This is a work of fiction. Names, characters, places, and incidents either are the product of the author’s imagination or are used fictitiously. Any resemblance to actual persons, living or dead, is entirely coincidental.
In memory of my father
and
For my family, both Indian and American
“Nothing that grieves us can be called little:
by the eternal laws of proportion, a child’s loss of a doll
and a king’s loss of a crown are events of the same size.”
—MARK TWAIN, Which Was the Dream?
Chapter 1
The sleeper class compartment was dirty. The noisy family of four that had occupied the berths opposite had alighted sometime in the middle of the night. But they had left their presence behind, in the peanut shells and crumpled newspaper strewn over the floor. The alley was wet with rainwater. Each time the train slowed down or pulled into a station, the stink of urine emanated from the toilets three compartments down the corridor, overpowering Tara’s senses.
The West Coast Express spewed black columns of smoke that trailed over the coaches. The soot had settled over Tara, darkening her face, lodging under her fingernails. The wind mangled her short hair as she peered into a vast canvas from the window-side seat. Her happy thoughts splashed everything she saw in bright watercolors. The rain gods had worked furiously all night. The rice fields were waterlogged along the way, shimmering emeralds.

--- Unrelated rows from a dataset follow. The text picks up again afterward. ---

# valproic acid-4438

Organism: Homo sapiens
Source: Harmonizome dataset CMAP Signatures of Differentially Expressed Genes for Small Molecules
Set type: small molecule perturbation
Association: gene-small molecule associations by differential expression of gene following small molecule perturbation
Measurement: gene expression by microarray

Increased expression (98):
CHL1, ARSA, MAGI2, CPEB1, ST3GAL5, ECE1, ZIM2, FGF1, TRANK1, FKBP10, IRF8, RLN1, KIF5C, CCR8, EPS8L3, SFI1, ARRB1, EGR2, CDK20, RBM34, MUC6, LGALS8, ZFP2, TNFRSF13B, AMH,
RPS4Y1, AKAP5, ITGA7, NRF1, PSG9, GGT1, FADS3, SPOCK3, CD34, PTCH2, SYT1, SUPT20H, FRMD4A, TP53I11, BET1L, KLHL23, KCNH2, HPX, MMP14, NEU3, JUND, CLTA, LY6G6C, TNFRSF9, CYP1A1,
EML3, LIMS2, ELAVL3, GNAO1, VPS13C, ARTN, FAS, ATP10B, DGCR2, TGFB2, ENOX2, H4C2, USP46, PLAG1, CD47, SIRPA, BCL2L11, EDRF1, FUBP1, ZFP36L2, TNFAIP2, ZNF280A, QPRT, DOK1, UST,
TLL1, RABEP2, TPP1, SERPINA5, DTNA, LRRC2, MIP, HEMK1, PRR5L, RNASEL, ARHGAP28, ITPR2, ACTN2, CRYM, DNAJB5, CACNA2D2, PIP5K1A, OSGIN2, TRIM48, RETREG1, ACSBG2, CPZ, UCP1

Decreased expression (97):
A1CF, ACTG2, ADAM23, ADAMTS20, ALDH2, AOC2, APBB1, ARHGAP10, ATAD5, ATAT1, ATP1A3, AURKC, B9D2, CD79B, CENPO, CGREF1, CNGB3, DDN, DEPDC5, DNAJA4, DPF3, ENO3, ENTPD5, ERCC4, ERN2,
FBXO31, FLCN, FMOD, GABRA2, GABRR2, GAN, GEMIN8, GJA9, GNL3LP1, GOLGA6A, GSTT2, GTF2A1, GTF3C5, GUCY1B2, H1-3, H1-4, H2BC15, H3C3, H4C3, HERC3, HLA-DMB, HNRNPA3P1, IFT54, IL11RA, INO80D,
KCNS1, KIRREL1, KIT, KLHL21, LIN7B, MEFV, MGAT5, MILR1, MRAS, MRPS18C, MTA2, NEUROD4, NOCT, NSUN6, OR2B6, OR2F1, PADI1, PCOTH, POLL, POU3F2, PRKAB2, PTPRE, RNF126P1, RPL10L, SCG2,
SCIN, SEC14L2, SLC25A23, SLC29A3, SMR3A, STAG3, SULT2B1, THRAP3, TNFRSF8, TRIM45, TSKU, TUT1, WDR25, YIF1B, ZBTB33, ZNF280D, ZNF391, ZNF528, ZNF639, ZNF8, ZNHIT2, ZSCAN2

There were dark clouds too, smudges of dense black ink that threatened to let their wrath loose again, but she only saw how an orange sun reached out, dousing everything he embraced in his glow.

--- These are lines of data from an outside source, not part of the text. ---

# CPC006 MCF7 24H-zm 336372-102.71

Organism: Homo sapiens
Source: Enrichr library LINCS L1000 Chem Pert
Set type: genes differentially expressed after treatment with a drug or compound
Resource: https://clue.io/

Up-regulated or higher (34):
- DHX38 (DEAH-box helicase 38)
- AMACR (alpha-methylacyl-CoA racemase)
- ASCL1 (achaete-scute family bHLH transcription factor 1)
- CRY2 (cryptochrome circadian regulator 2)
- GRID2 (glutamate ionotropic receptor delta type subunit 2)
- CDHR1 (cadherin related family member 1)
- JUN (Jun proto-oncogene, AP-1 transcription factor subunit)
- FOXF1 (forkhead box F1)
- BNC1 (basonuclin zinc finger protein 1)
- ERLIN1 (ER lipid raft associated 1)
- THAP11 (THAP domain containing 11)
- CBLL1 (Cbl proto-oncogene like 1)
- GCAT (glycine C-acetyltransferase)
- ASMTL (acetylserotonin O-methyltransferase like)
- ADCY2 (adenylate cyclase 2)
- CALM1 (calmodulin 1)
- DYNC2LI1 (dynein cytoplasmic 2 light intermediate chain 1)
- RRP8 (ribosomal RNA processing 8)
- DRD2 (dopamine receptor D2)
- EYA2 (EYA transcriptional coactivator and phosphatase 2)
- ADH5 (alcohol dehydrogenase 5 (class III), chi polypeptide)
- BHLHE40 (basic helix-loop-helix family member e40)
- CYP2W1 (cytochrome P450 family 2 subfamily W member 1)
- SMNDC1 (survival motor neuron domain containing 1)
- TRIM13 (tripartite motif containing 13)
- DDR2 (discoidin domain receptor tyrosine kinase 2)
- CDH3 (cadherin 3)
- FAM50A (family with sequence similarity 50 member A)
- EMX1 (empty spiracles homeobox 1)
- CD33 (CD33 molecule)
- ASRGL1 (asparaginase and isoaspartyl peptidase 1)
- CLN8 (CLN8 transmembrane ER and ERGIC protein)
- C2CD5 (C2 calcium dependent domain containing 5)
- SNCA (synuclein alpha)

Down-regulated or lower (25):
AAGAB, AHCYL2, AMZ2, ANKRA2, APAF1, ARRB2, CADM4, CBFA2T2, CDH18, CIZ1, CLPX, CNIH1, DAXX, DNAJC1, EGFR, GMNN, GPATCH3, GPR88, OXCT1, PKIG, RFC2, TFDP1, WASF3, WIPF2, ZC2HC1C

Beside Tara sat Amma, her beautiful face still clean, hair coiled into a neat bun—like Belle in Beauty and the Beast. But her eyes, like the ink clouds on the horizon, were mist laden. Her blue-and-yellow sari with the geometric patterns fluttered every once in a while, revealing her taut, bloated belly. Amma’s belly reminded Tara of a birthday balloon every time she looked in her direction, but she didn’t smile, because Amma looked sad.

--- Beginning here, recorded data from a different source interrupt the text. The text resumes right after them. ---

Organism: Homo sapiens
Source: CM4AI KOLF21J CRISPRi Gene Perturbation Atlas, Harmonizome

Up-regulated genes (214):
IFIT1B, MS4A6E, ITGBL1, GPRC5D, IFRD1, ACY3, ANKRD9, CLDN9, TAS2R46, FAM90A24, CLEC9A, TEX26, PLCZ1, RORA, LRRC14B, CPSF4L, ZFP3, C9orf153, TRPC7, IGSF5, CCR7, PTPN2, EYA1, CD5L, PDCD6,
LIX1, CFHR5, KIAA1755, ZSCAN4, NHERF4, SLC15A1, SCEL, APOBEC4, BTBD16, AVPR1B, PADI4, NPPB, SMLR1, LRRC24, WDR13, CLDN5, OCM, IL17REL, MS4A1, CCDC190, PGC, LHX2, KLRF1, POU2AF1, GREM1,
RGS13, CIMAP1C, MR1, EIF3B, ACKR4, POPDC2, WFDC5, CPB1, KCNF1, CFAP410, DPY19L4, NRAP, C6orf62, JOSD2, CIMIP2C, HEATR9, DUOXA1, KIF3A, CD160, TEX12, EOMES, LRRC31, RSAD2, MLN, SKOR2,
CSF3, KCNMB4, ZC3H11B, LCT, NPHS2, ZNF563, C17orf113, PHB2, ANO4, TRAPPC12, C9, RDH5, EZHIP, NLK, BCL2L11, FABP2, C2CD4A, GNGT2, GJA5, IL9R, NGB, DOCK11, DNAH14, LHPP, ANKRD65,
INHBB, ANXA13, ITGB6, CAPSL, SPATA4, NEUROG3, ITGA10, CDC42, NPR3, UBALD2, TNFSF14, TCERG1, GREP1, PPY, PPP1R15B, AKR1C2, PTPN18, CUL2, F2RL3, UTS2B, NDST4, NT5DC4, TSPAN12, CX3CL1, ADPRH,
NLRP14, NCKAP1L, HGFAC, TMEM52B, C8orf48, PTPN22, OR2B6, PAG1, KIF16B, STARD6, PIP5K1C, TSPYL6, TNFRSF6B, VIT, LY6S, MUC5B, PRSS55, B3GNT8, ARHGDIB, ABCC12, CD80, PDE6C, SLC36A2, OR51B2, EPHB3,
HSD3B2, TGM1, ROBO1, LRIT3, UBA5, SLC6A13, KCNE4, ADRM1, SLC22A7, RPS6KA4, CASQ2, CD3D, LGALS12, OTP, CCL27, TGM3, ZNF831, SHBG, PAX8, OSBP, VOPP1, KIAA1958, UCP1, NFU1, MAD2L1BP,
XCR1, PCNX4, MAL, FUT6, STOML3, PROX2, TMEM86A, CCDC6, MAGED4, PLET1, SYCP2, GPT, AMER3, EPCAM, SGCA, RSPH10B2, PCDHGB5, SLC40A1, OR4P4, ERLEC1, TMEM64, OR1L6, IFT172, TECRL, TGM6,
PCDHA2, NTN5, SLC22A13, FGR, ZNF816, SLX1B, EPHX1, GK3, LRTM2, PRM1, FABP7, FSD2, ADRA2A, MYOG

Silenced gene: SH2B1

Every now and then, when her happy thoughts permitted her, Tara wondered about it: Why was Amma sad? A few times, Tara put her dirty little hand on Amma’s swollen, hard belly and gently stroked it. Amma said little; she only looked at Tara with those large, melancholic Belle eyes that threatened to brim over. But Tara’s thoughts were whimsical; they strayed and inevitably wandered back to Pinky, her new doll, and a gush of joy erupted in her chest.
Daddy was still asleep on the top berth, as if he were the one under the sleeping spell. He had slept almost all the way—during the first leg of their train journey from their town by the Great River off National Highway 5 to Madras Central—and now, from Madras to Mangalore. He had come down once last night, though, to order railway meals for the three of them, his usually slickly brushed, lush hair unruly, and his handsome face a bit frog-like from all that sleeping. He had ordered two plates, and the three of them had eaten in bland silence, amid the cacophony of their travel companions across the berth.
Amma and Tara had shared a plate. Tara had hard, flaky puris dipped in sambhar. Amma had the rice with the rest of the sambhar, yogurt, and lime pickle. The mother from the opposite berth had offered Tara a ripe, black-spotted plantain after their meal. Aunty from the opposite berth looked kindly, but Tara had declined, with an uncertain shake of her head, because she had received no cues whatsoever from Amma—no nod or subtle nudge on her elbow to indicate that she should accept the plantain. Amma was busy staring at the palms of her interlocked hands that guarded her belly, as if there were so much to decipher in them. And Daddy had already reclaimed his spot on the top berth. Soon, his snores had wafted down, rhythmic over other human sounds and the steady clanging of the moving train.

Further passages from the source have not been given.